Figure 2. User guide for biomarker-guided antibiotic therapy. The initiation of antibiotics in critically ill patients with suspected sepsis should be done regardless of the level of any biomarker. But this must be reevaluated daily. Use the clinical course, course of organ dysfunction (with SOFA score), biomarker kinetics, and duration of antibiotic therapy to determine the optimal duration of therapy. These recommendations do not apply to immunocompromised patients or patients with infections requiring long-term antibiotic therapy, such as endocarditis or osteomyelitis.

Future perspectives

Combining multiple biomarkers to construct a diagnostic panel has not been shown to be consistently superior to any individual biomarker in the diagnosis of sepsis. This arises from the fact that sepsis biomarkers are often highly correlated and therefore diagnostic accuracy has not improved when these assays have been combined.

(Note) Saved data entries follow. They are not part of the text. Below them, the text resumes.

Paper: PMC13704498
Gene lists read by software from the paper's tables and supplementary files (Rummagene). Names were converted to human gene symbols, whatever the organism studied; row order is not kept.

Column: v1.xml-Table_1-Gene
Genes (7): ATR BLM CP GPC3 MRE11 RPA2 STC1
Genes (876): AADAT, ABCA1, ABCC4, ABHD17C, ABRAXAS1, ACAP2, ACOD1, ACOT13, ACP1, ACSBG1, ACSL4, ACTC1, ADAM20, ADAM28, ADAT2, ADCY8, ADCYAP1R1, ADGRA2, ADGRE2, ADGRL1, ADH1C, ADPGK, AGAP2, AGGF1, AGO1, AGO2, AGO3, AGO4, AIFM2, AK9, AKAP17A, AKR1C1, AKR1C3, AKR1E2, AKR7A2, ALAS1, ALDH1A1, ALDH3A1, ALG13, ALYREF, AMER1, AMER2, AMER3, ANKLE1, ANO1, ANO6, ANXA7, ANXA8, AP2B1, APOBR, APOL2, ARFGAP3, ARFGEF1, ARHGAP27, ARHGAP35, ARHGEF11, ARHGEF12, ARHGEF25, ARL15, ART5, ASAP2, ASL, ASS1, ATF6B, ATL2, ATP2B4, ATP5MK, ATP6V1A, ATP6V1D, ATP6V1F, ATP6V1G1, ATXN3, AZGP1, B2M, B4GALT1, BANF1, BASP1, BCAM, BCOR, BDH2, BEND4, BHLHE40, BHLHE41, BIRC2, BKGD, BOD1L1, BORCS6, BPIFC, BRCC3, BRS3, BSPH1, BST2, BTN3A3, BZW1, BZW2, C11orf71, C12orf43, C19orf12, C1orf116, C2orf72, C4A, C4B, C5AR1, CACNA1A, CADM1, CALCOCO2, CALM2, CAPN15, CAPNS1, CARF, CARNS1, CCDC196, CCDC90B, CCHCR1, CCNA2, CCP110, CCSER2, CD300LG, CD33, CD40, CD46, CDC45, CDC7, CDH15, CDHR2, CDHR5, CDK12, CDK13, CDK14, CDK15, CDK16, CDK17, CDK18, CDK20, CEACAM8, CELA3B, CELF2, CELF3, CELF4, CELF5, CENPI, CEP120, CEP83, CEP89, CEP95, CERS4, CERS6, CES4A, CES5A, CFAP221, CFAP43, CFAP45, CFAP46, CFAP52, CFAP65, CFAP70, CFB, CFD, CFH, CHMP1A, CHMP1B, CHORDC1, CILP, CIP2A, CKB, CLDN24, CLEC3A, CLIC4, CLPB, CLVS1, CMTR2, CNKSR3, CNMD, CNTRL, COA3, COASY, COL28A1, COLGALT1, COX6A2, COX6B1, CP, CPNE4, CPSF4, CPTP, CPXM1, CRACR2A, CSDE1, CSF2RA, CSMD3, CSRNP1, CSTPP1, CTPS1, CTSA, CTSG, CTSL, CTU1, CUX1, CWC25, CWC27, CXCL12, CXXC4, CYBB, CYP2B6, CYP2D6, CYTH4, CZIB, D2HGDH, DAW1, DCAF10, DCAF12, DCAF12L2, DCAF6, DCPS, DCSTAMP, DCT, DDX18, DDX3Y, DDX4, DDX46, DEGS1, DELE1, DENND5A, DENND6B, DGCR6, DGKK, DIAPH1, DLGAP2, DLK2, DNAAF8, DNAH12, DNAH6, DNAJC2, DNMT1, DOCK1, DROSHA, DSTYK, DTD1, DUS2, DXO, DYNLT1, DYSF, DZIP1L, ECHDC1, ECI2, EDA, EDC3, EEF2, EFCAB13, EFCC1, EGFL8, EHMT2, EID3, EIF1, EIF3D, EIF3E, EIF3G, EIF3H, EIF3I, EIF4G1, EIF4H, EIF6, ELANE, EMC3, ENOX2, EPCAM, EPM2A, EPN1, ERI1, ERP44, ESRP1, ESYT1, ETAA1, ETNPPL, EVA1B, EVC2, EVX2, EXD1, EXD2, EXOC3L1, EXOC6, EXOSC6, EZR, F11R, F2RL2, FAAP24, FAM107B, FAM117B, FAM120B, FAM161B, FAM187B, FAM241A, FAN1, FAR1, FBXL19, FBXL2, FBXW10, FCGR2C, FFAR2, FGFBP1, FHIP1B, FITM1, FKBP10, FKBP1B, FKBP9, FLG2, FLT1, FMN1, FN1, FOLH1, FREM3, GAPDH, GAREM1, GAREM2, GAS2, GASK1A, GGACT, GGCT, GGT5, GGT7, GIT2, GJC2, GLI1, GNAS, GPATCH1, GPATCH11, GPER1, GPN1, GPX4, GREM1, GRIP1, GRK1, GRK2, GRK3, GRK5, GSAP, GSDMA, GSDMC, GSTM1, GSTM4, GSTO1, GUCY1A1, GYG1, H2AC1, H2AC7, H2BC12, H3-3B, HACD3, HAO2, HARS2, HAX1, HECW2, HGH1, HIKESHI, HMGN1, HMGN5, HMGXB3, HMOX1, HNRNPA2B1, HNRNPC, HNRNPDL, HNRNPF, HNRNPH1, HNRNPH2, HNRNPK, HNRNPM, HNRNPUL2, HS3ST6, HSFX1, HSP90AA1, HSP90AB1, HSPA13, HSPA9, HSPD1, HTRA1, ICE2, IDO1, IFNLR1, IFT57, IGDCC3, IGFBP3, IGFLR1, IKBIP, IL22, IL37, INO80, INO80B, INSM1, IP6K1, IRAG1, IRF1, IRF2BP1, IRF4, IRGC, ISCA2, ISL1, ITGA3, ITGAM, JADE1, JDP2, KANK2, KANK3, KAT5, KAT6A, KAT6B, KCNJ3, KDM2A, KDM4B, KDM5B, KDM6A, KIF26B, KIF5A, KIR3DL3, KLHL40, KMT2A, KMT2C, KNDC1, KRT10, KRT25, KRT27, KRT38, KRTCAP2, L3MBTL1, LAX1, LCN15, LCN8, LDAH, LGALS3, LGALS7B, LINS1, LMNTD1, LONP1, LPA, LPXN, LRP4, LRRC14, LRRC9, LTBP2, LUC7L3, MACF1, MACROD1, MAGEB10, MAGED4, MAGIX, MAN2B1, MAN2B2, MAPK1, MAPK3, MAPK8, MAPK9, MARCHF8, MAS1, MATK, MAVS, MBOAT2, MCM2, MCUR1, MDC1, MDP1, MECOM, MED17, MED22, MED24, MEPCE, METTL15, MEX3C, MEX3D, MFAP5, MGAT1, MICAL2, MICAL3, MINK1, MMP25, MOB1A, MOB1B, MOB3A, MOB3B, MOB4, MORF4L2, MPP3, MPRIP, MPST, MPZL1, MROH2A, MRPS25, MSL2, MSL3, MSTN, MTARC1, MTARC2, MTCL1, MTERF1, MTERF4, MTG2, MTPAP, MTRR, MUC3A, MUC6, MVB12A, MVB12B, MYBL2, MYBPC2, MYG1, MYO18A, MYO1C, MYO9A, MYOF, NAA11, NAA30, NAA35, NAA40, NACC1, NACC2, NAPA, NAPEPLD, NAPRT, NAV1, NCAPG2, NCAPH, NDC1, NDUFB4, NEDD4, NELFB, NELFE, NELL1, NFKBIZ, NIM1K, NIPAL2, NLGN4Y, NOP14, NOP58, NPBWR1, NPC2, NPY5R, NR2C2AP, NRF1, NSD1, NT5C, NUDT14, NXF2B, NXF3, NXPE2, NXPE4, ORC3, ORC6, OSTC, OTUD6B, P3H1, PAN2, PCBP1, PCDH11Y, PCDHB10, PCDHB13, PCDHB2, PCDHB4, PCDHB5, PCDHB6, PCDHGA11, PCDHGA5, PCED1A, PCED1B, PCSK5, PDCD5, PDHA1, PDIA3, PEX2, PGAP3, PGAP6, PGGHG, PGLYRP1, PHAX, PHB2, PHPT1, PI4KA, PI4KB, PIGG, PLA2R1, PLAAT3, PLCD1, PLEKHD1, PLIN2, PLIN3, PLIN5, PLOD1, PLSCR2, PNPLA2, POFUT2, POLD3, POLR2F, POM121, PPFIA2, PPFIBP2, PPID, PPIP5K1, PPIP5K2, PPP1R14B, PPP1R37, PPP2R3C, PPP6R1, PRDX6, PREX2, PRICKLE3, PRKAG2, PRKCB, PRKCSH, PRMT5, PRR15L, PRRC2A, PRSS21, PRSS8, PSENEN, PSMB8, PSMB9, PSMD8, PSME3IP1, PTBP1, PTCD3, PTCHD3, PTGER1, PTGR1, PTGR2, PTH1R, PTK2, PTK2B, PTP4A3, PTPRR, PTRH2, PUDP, PWWP3B, RAB2A, RAB4A, RAB5B, RACK1, RALGAPA1, RAP1GDS1, RASA3, RASA4, RAX2, RBFOX2, RBP1, RELT, REST, RETN, REX1BD, RHOA, RHOXF2, RIMBP2, RIOX1, RLBP1, RLIG1, RLIM, RMDN1, RNASE1, RNASE13, RNASE3, RNF112, RNF115, RNF213, RNPEP, ROCK2, RPF1, RPL10, RPS15A, RPS4X, RPS6KA5, RPSA, RRP1, RSPH14, RSPH6A, RTCA, RWDD4, S1PR5, SARS2, SAT1, SAXO2, SBK3, SCAF4, SCAF8, SCAND3, SCD, SCP2, SDR42E2, SEC11A, SEPHS2, SEPTIN11, SEPTIN7, SERINC2, SERPINA3, SERPINB1, SERPINF1, SERPINF2, SERPING1, SF3B6, SH3RF3, SHISA5, SHPK, SHROOM2, SIGLEC14, SIKE1, SIRPA, SIRPG, SKIC2, SKP1, SLC10A5, SLC12A1, SLC15A2, SLC16A2, SLC18A1, SLC22A24, SLC25A24, SLC25A6, SLC27A1, SLC2A12, SLC35A2, SLC35C1, SLC35D2, SLC35E2B, SLC38A5, SLC4A4, SLC5A1, SLC5A3, SLC6A4, SLC8A1, SLCO1A2, SLCO2A1, SLFN12L, SLX4, SMC4, SNAP25, SNRNP200, SNRNP70, SNRPD1, SNTG2, SNX18, SNX33, SOBP, SOWAHA, SOWAHB, SOWAHC, SPART, SPAST, SPATA31A3, SPATA46, SPCS3, SPECC1L, SPICE1, SPMIP6, SPPL2C, SRRT, SRSF1, SRSF7, ST3GAL1, ST6GAL1, STK24, STK26, STRIP1, SUGP2, SULT1A1, SULT1C2, SUMO3, SUN1, SUN2, SUPT20H, SV2A, SWAP70, SYBU, SYCE1, SYNM, SYNRG, TAF1B, TAF1D, TANGO6, TANK, TAS1R1, TASP1, TBC1D31, TCAF1, TCAF2, TCF7L2, TDRD1, TDRD12, TENM1, TENM2, TENM4, TENT4A, THBS1, THBS4, TLL2, TMA7, TMBIM1, TMED10, TMEM170A, TMEM171, TMEM225, TMEM268, TMSB4X, TNFAIP2, TNXB, TOMM70, TPRA1, TPRG1L, TPT1, TRAF3IP3, TRAP, TRAPPC10, TRIL, TRIP12, TRMT1L, TRMT44, TRPC3, TRPM2, TSNAX, TTLL10, TUBA3E, TUBB2A, TWF1, TWF2, TXNDC17, U2SURP, UBA3, UBA7, UBE2V2, UBXN1, UBXN6, UGGT1, UGGT2, ULBP1, USO1, USP48, USP49, UTP14A, UTP14C, VARS2, VCAN, VCPKMT, VPS13A, VPS35L, VPS72, VXN, WASF1, WDR45B, WDR46, WDR87, WNT7B, XDH, XIAP, XIRP1, XIRP2, YBX3, ZBTB18, ZBTB21, ZBTB8A, ZC2HC1C, ZCCHC14, ZDHHC11, ZDHHC5, ZFP36L2, ZG16B, ZMYM4, ZNF106, ZNF112, ZNF134, ZNF316, ZNF33A, ZNF347, ZNF354B, ZNF415, ZNF547, ZNF564, ZNF577, ZNF709, ZNF75D, ZNF77, ZNF93, ZP2, ZPR1, ZRANB3
Column: 41598_2017_6288_MOESM1_ESM.xls-All-Unnamed_3
Caption: the Bos taurus RefSeq protein database and the protein list was consolidated (Supplementary Table **S1**)  Dataset 1
Genes (35): SH3PXD2A, GPR146, SCN2B, SOX11, GAB2, PRDM15, CCAR2, GBF1, USP15, SS18, SLC9A5, PPTC7, SLC26A4, KCTD5, GTF2H1, N4BP1, PHF19, RCAN2, SVEP1, SUPT16H, SLC4A4, ZMYND11, ENAH, KPNA4, LUC7L2, RELCH, P2RX1, RAD23B, PTPRB, SLC17A7, SGCD, POLD3, PRDM1, EPB41L4B, PPP2R2A
Column: NIHMS323367-supplement-9.xls-miRNA_target-X174
Caption: more positive siRNAs (confirmed hits); Green, genes with <2 positive siRNAs. See Supplementary Tables 2–**8**

Genes (35): SMAD4, RELL1, TGFBR3, EFCAB14, PAK1, LYPD6, SLC25A15, SIRT1, SYT6, NAA15, EPHA10, EPB41L1, HABP4, SPTBN2, ST7, PRDM16, PPT2, SIRPA, SYDE2, RALGDS, KIF1C, POLH, SLC35E4, ZBTB21, VGLL3, KPNB1, SCN5A, HCCS, SLC6A14, GCC2, PRICKLE2, PHLDA1, PSME3, PTPRD, SHTN1
Column: NIHMS323367-supplement-9.xls-miRNA_target-X175
Caption: more positive siRNAs (confirmed hits); Green, genes with <2 positive siRNAs. See Supplementary Tables 2–**8**

Genes (34): SYT10, SLC35C1, PPARGC1A, MAGI3, HBP1, ZNF518A, PHLDA3, PRELID2, SMG5, KIF13A, PRKACB, THBS1, PRKAG2, SLC39A10, GDA, VPS54, EPHA1, PTAR1, MINAR1, RELL2, SRGAP3, SLC7A6OS, SLC17A6, SEMA5A, KIF21A, RALGPS1, TEX261, STAG2, NAA50, PTPRE, PAPPA, EPS8, LAMC1, GLIS3
Column: NIHMS323367-supplement-9.xls-miRNA_target-X176
Caption: more positive siRNAs (confirmed hits); Green, genes with <2 positive siRNAs. See Supplementary Tables 2–**8**

Genes (36): ERC2, PTEN, PARD6B, HECA, NCOA1, DCAF5, SMAP1, SUPT16H, RANBP10, STAT2, ERN1, THRB, SLC38A9, PRIMA1, SLC46A1, PPME1, SMAD5, ZNF592, KIF13B, PURB, SNAP91, TFCP2L1, LBR, MAML1, GXYLT2, HDAC4, SERTAD2, PSMF1, KLF12, PTH, ANO1, REPIN1, SLC25A36, PLAGL2, GLIS3, BRD10
Column: NIHMS323367-supplement-9.xls-miRNA_target-X177
Caption: more positive siRNAs (confirmed hits); Green, genes with <2 positive siRNAs. See Supplementary Tables 2–**8**

Genes (36): EVI5, PPP4R3A, TIMP2, PPP1CB, LIN28B, PWWP2A, MAP3K11, SMARCC1, RGS7BP, SETD2, NEO1, SNRK, HIPK2, WNT11, PTP4A1, PLEKHG3, GMCL1, PRKD3, SUZ12, SMARCA2, GMFB, SLC32A1, KLF13, KIT, KLF5, TGFBR3, HECW2, TPPP, PTPN11, ESPN, STXBP4, RAP2B, PTGES3, PBX2, SLC4A4, ZNF609
Column: NIHMS323367-supplement-9.xls-miRNA_target-X178
Caption: more positive siRNAs (confirmed hits); Green, genes with <2 positive siRNAs. See Supplementary Tables 2–**8**

Genes (36): RABGEF1, SLC7A1, KLF13, MAP3K14, SHOX, SNX30, HLF, GNA13, GNS, PRPF40A, TANC2, PPP1CC, TMEM183A, PPP4R3B, TRAPPC3, LIN7C, RIMS3, XRN1, SLC37A3, PNMA1, TGIF2, ZNFX1, TAF15, NFAT5, QKI, PTPRD, ESRRA, LAMP1, RAP2C, KLHL3, MIEF1, PURB, DENND6A, PBX3, HEG1, SNX16
Column: NIHMS323367-supplement-9.xls-miRNA_target-X179
Caption: more positive siRNAs (confirmed hits); Green, genes with <2 positive siRNAs. See Supplementary Tables 2–**8**

Genes (36): YY1, ZSCAN2, SORCS1, PCYT1B, PSD3, RAD21, SNX29, TMEM97, RNF138, RAB38, LARP1, RAPGEF6, PPP1R12C, SLC12A5, PYROXD1, GOLGA1, SMAD6, LMO1, GNB4, KLHL20, HNF1B, FAM117A, MAP3K2, SMG1, HLF, TLK1, NFIB, TBL1XR1, TAX1BP3, SLC7A6, ESRRG, PPP1CB, KLRD1, PTPRM, TSPAN9, SMS
Column: NIHMS323367-supplement-9.xls-miRNA_target-X180
Caption: more positive siRNAs (confirmed hits); Green, genes with <2 positive siRNAs. See Supplementary Tables 2–**8**

Genes (33): ZBTB34, PTK2, TNC, NFX1, SLC6A17, GNG2, HNRNPD, RAPH1, PDE12, RAB5A, PPP1R12A, LMO3, TBC1D10B, SMPD3, LASP1, SP1, RNF150, GOSR1, KPNA3, HOXA3, SNX22, ETNK1, TTC7B, SOX5, PABIR1, TGFBR1, KLHL3, RAB21, ANO3, PPP2R2A, SMAD7, SLCO2A1, RAB24
Column: NIHMS323367-supplement-9.xls-miRNA_target-X181
Caption: more positive siRNAs (confirmed hits); Green, genes with <2 positive siRNAs. See Supplementary Tables 2–**8**

Genes (35): TBC1D24, SP7, HOXA5, CERS2, PDGFB, GPAM, SLC35G1, PTPA, LMTK2, RAPGEF2, HNRNPU, NOL4, PPTC7, PABIR2, TLK2, KY, RASA3, SMCR8, TNFRSF1B, SP1, GPD2, RARB, KPNA4, ETV1, SMAD6, STK39, RAB35, TUT4, MCL1, SOX11, RBM26, NECTIN1, SNX13, RNF38, TTPAL
Column: NIHMS323367-supplement-9.xls-miRNA_target-X182
Caption: more positive siRNAs (confirmed hits); Green, genes with <2 positive siRNAs. See Supplementary Tables 2–**8**
Paper: PMC8637411
Gene lists read by software from the paper's tables and supplementary files (Rummagene). Names were converted to human gene symbols, whatever the organism studied; row order is not kept.

Column: Table_2.XLSX-21_01_15_Scaff_Protein_Report-Unnamed_5
Caption: we identified over 1,000 other proteins, including other known heat-stable proteins, such as alpha-synuclein (**Supplementary Table 2**)  Click here for additional data file
Column: 12915_2017_352_MOESM13_ESM.xlsx-Gene_Set-Unnamed_0
Genes (609): A2M, A2ML1, ABCA9, ABCD1, ABCF3, ACAA2, ACACB, ACADS, ACOT2, ACSF2, ACSL1, ACSL4, ACTA1, ACTG2, ADAMTS15, ADAMTS19, ADAMTSL4, ADH1B, ADIPOQ, ADIRF, AEBP1, AGPAT2, AGR2, AKIRIN2, AKR1C2, ALDH1L1, ALDH2, ALDOB, ALOX12B, ALOXE3, AMOTL1, AMPD3, ANGPTL1, ANKRD2, ANKRD30A, ANP32B, ANPEP, ANTXR1, ANXA5, ANXA6, AOX1, ARG1, ARL14, ARL8B, ARPP21, ARSD, ARSL, ASAH1, ASCL1, ASIC4, ASPRV1, ASTN1, ATG9B, ATOH8, ATP1A1, ATP1A2, ATP1B1, ATP5F1B, ATP5PD, ATP6V0E1, ATP6V1E1, AZGP1, B3GALT2, BCAP31, BCL6, BCO2, BEST2, BOK, BRI3, BTF3, C1QB, C1QC, C1R, C1S, C1orf198, C3, C6orf15, CADM3, CALCOCO1, CALR, CALU, CANX, CASQ2, CCDC3, CCL18, CCT2, CD248, CD36, CD59, CD63, CD68, CDC42EP3, CDH2, CDKN1C, CEBPA, CEBPZ, CES1, CFH, CFL2, CFLAR, CGN, CHCHD10, CHP1, CHRDL1, CIDEC, CILP, CIMIP2B, CIRBP, CLDN1, CLIP1, CLIP4, CLPTM1L, CLTB, CMTM5, COL12A1, COL17A1, COL23A1, COL6A3, CORO6, COX6A1, COX8A, CRCT1, CRISPLD2, CRYAB, CTIF, CTNNA1, CTSF, CTSK, CYB5A, CYBRD1, CYC1, CYP26B1, CYP2B6, CYP3A4, CYP3A5, CYP4B1, DAG1, DCXR, DDIT4L, DDR1, DDX3X, DEFA3, DEFB1, DEFB132, DERL1, DGAT2, DGKZ, DHCR24, DHRS3, DIAPH1, DKK1, DMPK, DOK5, DPP4, DPT, DPYSL3, DRD2, ECHS1, ECM1, EEF1B2, EEF2, EGFL6, EIF1AX, EIF2S3, EIF3D, EIF3I, EIF4H, ELN, ENG, EPB41L4B, ERCC6L, ERRFI1, ETFB, EWSR1, EZR, F3, FABP3, FABP4, FAM107A, FASN, FBLN2, FBLN5, FBXO32, FCN3, FGB, FGFBP2, FHL1, FHL2, FKBP5, FLG2, FN1, FOXL2, FOXO1, FOXO3, FRZB, FSHB, FSTL1, FTH1, FXR2, FYN, FZD4, GABARAPL1, GALNT15, GAS1, GBE1, GDF5, GEMIN8, GHRH, GHRL, GLUL, GNAI1, GNS, GPAM, GPATCH8, GPBAR1, GPC3, GPD1L, GPI, GPNMB, GPR17, GPX1, GPX3, GPX4, GRINA, GSTM1, GSTP1, GTF2IRD1, GYG2, GYS1, H2BC21, HADHA, HADHB, HAT1, HBA1, HBA2, HDAC4, HEPH, HGS, HIPK2, HMGCS1, HMGCS2, HMGN2, HNRNPA1, HNRNPK, HOPX, HOXA11, HOXD11, HPGD, HRCT1, HSD17B14, HSD3B1, HSP90AA1, HSP90AB1, HSP90B1, HSPA5, HTRA1, IDO1, IGF2R, IGFBP3, IGFBP5, IGSF10, IK, IL18, IL37, INHBB, INPP5K, IRS2, ISM1, ISOC2, ITGA7, ITGAV, ITGB1, KANK1, KCNIP2, KDM5C, KDM6A, KLF15, KLF9, KLHDC7A, KLHL21, KLK11, KPLCE, KPRP, KRT23, LAD1, LAMA2, LAMB1, LAMC1, LAMP1, LCE1A, LCE1B, LCE1C, LCE1D, LCE1E, LCE1F, LCE2A, LCE2B, LCE2C, LCE2D, LCE5A, LCE6A, LDHB, LEFTY2, LEP, LIPE, LMCD1, LPIN1, LPL, LRRC47, LRRFIP1, LSS, LTBP1, LY6G6C, LYVE1, MANF, MAOB, MAP1LC3C, MAP2K1, MAP7D2, MARCHF1, MASP1, MAST2, MDH1, MED15, MED25, METRNL, MFAP5, MFGE8, MGLL, MLXIPL, MMP14, MMP2, MMP9, MRAP, MRPS18A, MT-CYB, MT-ND6, MT1A, MT1E, MT3, MTHFD1, MTPN, MYEOV, MYH14, MYH6, MYO18B, MYO1C, MYOT, MYOZ2, NAA10, NAA20, NACA, NAGLU, NAP1L1, NCAM1, NCCRP1, NCMAP, NCOA1, NDUFB9, NEXN, NFIC, NFKBIA, NID1, NMB, NMT2, NNAT, NPAS2, NPPB, NR1D1, NUCLEOLIN, OFD1, OGDH, OLIG2, ORMDL3, OSBPL9, OSR1, OSR2, P4HA1, P4HB, PALLD, PALMD, PAPLN, PAX6, PCIF1, PCNT, PCOLCE2, PDIA3, PDIA4, PDIA6, PDK4, PDLIM1, PEA15, PER1, PFDN6, PGM3, PGRMC1, PHB2, PHLDA3, PID1, PIGT, PIK3IP1, PIK3R1, PLA1A, PLA2G2A, PLA2G6, PLAAT3, PLCD3, PLEK2, PLEKHA7, PLIN1, PLIN2, PLIN4, PLIN5, PLP2, PMP22, PNPLA2, PNPLA4, POLD2, POLR3GL, POPDC1, POPDC2, POR, POSTN, PPIB, PPL, PPP6C, PRADC1, PRDX1, PRDX2, PRDX6, PREB, PRELP, PRG4, PRKAR2B, PRKX, PRODH, PRPF8, PRR13, PRR4, PRRX1, PRSS8, PRXL2A, PSMA7, PSMB1, PSMB2, PSMB3, PSMB4, PSMC1, PSMC4, PSMD3, PSMD6, PSMD8, PZP, RAMP1, RAMP2, RASSF4, RBBP7, RBM3, RBM8A, RBP4, RBPMS2, REEP6, REN, RENBP, RERE, RETREG1, RETSAT, RIDA, RIPOR2, RNASE7, RNF157, RPL10, RPL14, RPL26, RPL5, RPL7A, RPL8, RPLP0, RPN2, RPS18, RPS2, RPS23, RPS25, RPS4X, RPS5, RPS6, RPS7, RSL1D1, S100B, S1PR1, SAA4, SALL1, SBDS, SBSN, SCARA5, SCARB2, SCD, SDCBP2, SDHA, SERPING1, SF3A3, SGCD, SH3BGR, SH3PXD2A, SIX2, SLC1A3, SLC22A5, SLC25A1, SLC25A18, SLC25A3, SLC25A48, SLC29A1, SLC29A2, SLC29A4, SLC2A4, SLC35C1, SLC46A2, SLC5A6, SLC6A6, SLC7A1, SLC7A10, SLC7A4, SLC7A8, SMAD9, SMC1A, SMPX, SNCG, SOCS1, SOD3, SPAG9, SPCS1, SPOCK1, SPSB1, SRA1, SRPX, SSR3, STAM, STARD7, STAT5A, STS, SVEP1, SYAP1, SYT8, TAF7, TALDO1, TASL, TAX1BP1, TBC1D8, TBL3, TBX15, TCP1, TFRC, TGFB3, TGFBR3, TGM2, TIMP2, TIMP4, TM7SF2, TMBIM1, TMEM135, TNS3, TNS4, TPD52L1, TPRG1, TRARG1, TRIM55, TSC22D3, TSPAN4, TSPAN8, TSPYL2, TUBA1B, TUBA3D, TUBA4A, TUBB, TUBB4B, TUBB6, TUBG1, TWIST2, TXLNG, TXNIP, TYROBP, UBA1, UBC, UBQLN1, ULK1, URAD, USP54, VASN, VAT1, VCL, VEZF1, VSIG4, VSTM2L, VTI1B, WBP2, WDR1, WFDC5, XG, XIRP2, XPO1, XRCC6, YBX1, YIF1A, YPEL3, YWHAQ, ZFAND5, ZFX, ZNF385A, ZRSR2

The diagnostic accuracy of a panel of biomarkers further depends on how the results of individual assays are weighted and how many must be positive for the overall panel to indicate the presence of sepsis. For example, a biomarker panel may be relatively sensitive (requiring only one individual assay to be “positive”) or relatively specific (requiring all individual assays to be positive) depending on how the panel is interpreted.

However, algorithms that combine biomarkers with clinical data have shown promise in identifying patients with sepsis in the ED. One such algorithm combining clinical variables and a panel of biomarkers claimed a negative predictive value of 100% and a positive predictive value of 93% in a cohort of 158 patients.